• Work to complete: All entries below are to be copied precisely as they appear.

─── Given entries

# synaptic vesicle membrane

Organism: Sus scrofa
Source: Gene Ontology annotations
Aspect: cellular component
Evidence codes: IBA biological aspect of ancestor; IEA electronic annotation; ISS sequence or structural similarity

The lipid bilayer surrounding a synaptic vesicle.

Genes annotated directly (4):
- ATP2B1 (ATPase plasma membrane Ca2+ transporting 1): located in, IEA; ISS
- RAB3A (RAB3A, member RAS oncogene family): is active in, IBA; IEA
- SLC17A5 (solute carrier family 17 member 5): is active in, IEA | located in, IEA
- SYT12 (synaptotagmin 12): is active in, IEA | located in, IEA

Genes annotated directly: located in, IEA (25):
- AMPH (amphiphysin)
- ATP6AP2 (ATPase H+ transporting accessory protein 2)
- ATP6V0A1 (ATPase H+ transporting V0 subunit a1)
- ATP6V0C (ATPase H+ transporting V0 subunit c)
- ATP6V1B2 (ATPase H+ transporting V1 subunit B2)
- ATP6V1C1 (ATPase H+ transporting V1 subunit C1)
- ATP6V1F (ATPase H+ transporting V1 subunit F)
- BCL2L1 (BCL2 like 1)
- FGD4 (FYVE, RhoGEF and PH domain containing 4)
- ICA1 (islet cell autoantigen 1)
- LAMP5 (lysosomal associated membrane protein family member 5)
- LRRK2 (leucine rich repeat kinase 2)
- PTPRF (protein tyrosine phosphatase receptor type F)
- RPH3A (rabphilin 3A)
- SCAMP1 (secretory carrier membrane protein 1)
- SCAMP5 (secretory carrier membrane protein 5)
- SLC18A3 (solute carrier family 18 member A3)
- SLC35F1 (solute carrier family 35 member F1)
- SLC35G2 (solute carrier family 35 member G2)
- SLC9B2 (solute carrier family 9 member B2)
- SNAPIN (SNAP associated protein)
- STX1A (syntaxin 1A)
- SVOP (SV2 related protein)
- SYN3 (synapsin III)
- SYT7 (synaptotagmin 7)

Genes annotated directly: is active in, IBA | located in, IEA (20):
- SYT5 (synaptotagmin 5)
- SEMA4C (semaphorin 4C)
- DTNBP1 (dystrobrevin binding protein 1)
- SLC18B1 (solute carrier family 18 member B1)
- SLC18A2 (solute carrier family 18 member A2)
- OTOF (otoferlin)
- SYT1 (synaptotagmin 1)
- TMEM163 (transmembrane protein 163)
- ATP6V1G2 (ATPase H+ transporting V1 subunit G2)
- SYN2 (synapsin II)
- SYP (synaptophysin)
- SLC17A7 (solute carrier family 17 member 7)
- SV2C (synaptic vesicle glycoprotein 2C)
- SLC18A1 (solute carrier family 18 member A1)
- SV2B (synaptic vesicle glycoprotein 2B)
- SV2A (synaptic vesicle glycoprotein 2A)
- SLC17A8 (solute carrier family 17 member 8)
- SLC17A6 (solute carrier family 17 member 6)
- SYT2 (synaptotagmin 2)
- MCTP1 (multiple C2 and transmembrane domain containing 1)

Genes annotated directly: is active in, IBA (16):
SYT8, MCTP2, ATP6V1G3, SYPL1, SLC32A1, UNC13C, UNC13A, SYNDIG1, STX12, SYT13, RAB5A, BORCS5, SNCA, CLTA, PHAF1, ATP6V1G1

Genes annotated directly: is active in, IEA (11):
CPLX3, GPR151, PHF24, SLC35D3, ANP32E, ARPC2, SYT9, CLCN3, DLG2, RAB26, TAFA4

Further genes annotated to more specific terms (3):
ATM DOC2A BTBD8

Identifier: GO:0030672
Parent terms: is a exocytic vesicle membrane; part of synaptic vesicle
Child terms with annotated genes: extrinsic component of synaptic vesicle membrane (4)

──────

• Completed exercise:
# synaptic vesicle membrane

Organism: Sus scrofa
Source: Gene Ontology annotations
Aspect: cellular component
Evidence codes: IBA biological aspect of ancestor; IEA electronic annotation; ISS sequence or structural similarity

The lipid bilayer surrounding a synaptic vesicle.

Genes annotated directly (4):
- ATP2B1 (ATPase plasma membrane Ca2+ transporting 1): located in, IEA; ISS
- RAB3A (RAB3A, member RAS oncogene family): is active in, IBA; IEA
- SLC17A5 (solute carrier family 17 member 5): is active in, IEA | located in, IEA
- SYT12 (synaptotagmin 12): is active in, IEA | located in, IEA

Genes annotated directly: located in, IEA (25):
- AMPH (amphiphysin)
- ATP6AP2 (ATPase H+ transporting accessory protein 2)
- ATP6V0A1 (ATPase H+ transporting V0 subunit a1)
- ATP6V0C (ATPase H+ transporting V0 subunit c)
- ATP6V1B2 (ATPase H+ transporting V1 subunit B2)
- ATP6V1C1 (ATPase H+ transporting V1 subunit C1)
- ATP6V1F (ATPase H+ transporting V1 subunit F)
- BCL2L1 (BCL2 like 1)
- FGD4 (FYVE, RhoGEF and PH domain containing 4)
- ICA1 (islet cell autoantigen 1)
- LAMP5 (lysosomal associated membrane protein family member 5)
- LRRK2 (leucine rich repeat kinase 2)
- PTPRF (protein tyrosine phosphatase receptor type F)
- RPH3A (rabphilin 3A)
- SCAMP1 (secretory carrier membrane protein 1)
- SCAMP5 (secretory carrier membrane protein 5)
- SLC18A3 (solute carrier family 18 member A3)
- SLC35F1 (solute carrier family 35 member F1)
- SLC35G2 (solute carrier family 35 member G2)
- SLC9B2 (solute carrier family 9 member B2)
- SNAPIN (SNAP associated protein)
- STX1A (syntaxin 1A)
- SVOP (SV2 related protein)
- SYN3 (synapsin III)
- SYT7 (synaptotagmin 7)

Genes annotated directly: is active in, IBA | located in, IEA (20):
- SYT5 (synaptotagmin 5)
- SEMA4C (semaphorin 4C)
- DTNBP1 (dystrobrevin binding protein 1)
- SLC18B1 (solute carrier family 18 member B1)
- SLC18A2 (solute carrier family 18 member A2)
- OTOF (otoferlin)
- SYT1 (synaptotagmin 1)
- TMEM163 (transmembrane protein 163)
- ATP6V1G2 (ATPase H+ transporting V1 subunit G2)
- SYN2 (synapsin II)
- SYP (synaptophysin)
- SLC17A7 (solute carrier family 17 member 7)
- SV2C (synaptic vesicle glycoprotein 2C)
- SLC18A1 (solute carrier family 18 member A1)
- SV2B (synaptic vesicle glycoprotein 2B)
- SV2A (synaptic vesicle glycoprotein 2A)
- SLC17A8 (solute carrier family 17 member 8)
- SLC17A6 (solute carrier family 17 member 6)
- SYT2 (synaptotagmin 2)
- MCTP1 (multiple C2 and transmembrane domain containing 1)

Genes annotated directly: is active in, IBA (16):
SYT8, MCTP2, ATP6V1G3, SYPL1, SLC32A1, UNC13C, UNC13A, SYNDIG1, STX12, SYT13, RAB5A, BORCS5, SNCA, CLTA, PHAF1, ATP6V1G1

Genes annotated directly: is active in, IEA (11):
CPLX3, GPR151, PHF24, SLC35D3, ANP32E, ARPC2, SYT9, CLCN3, DLG2, RAB26, TAFA4

Further genes annotated to more specific terms (3):
ATM DOC2A BTBD8

Identifier: GO:0030672
Parent terms: is a exocytic vesicle membrane; part of synaptic vesicle
Child terms with annotated genes: extrinsic component of synaptic vesicle membrane (4)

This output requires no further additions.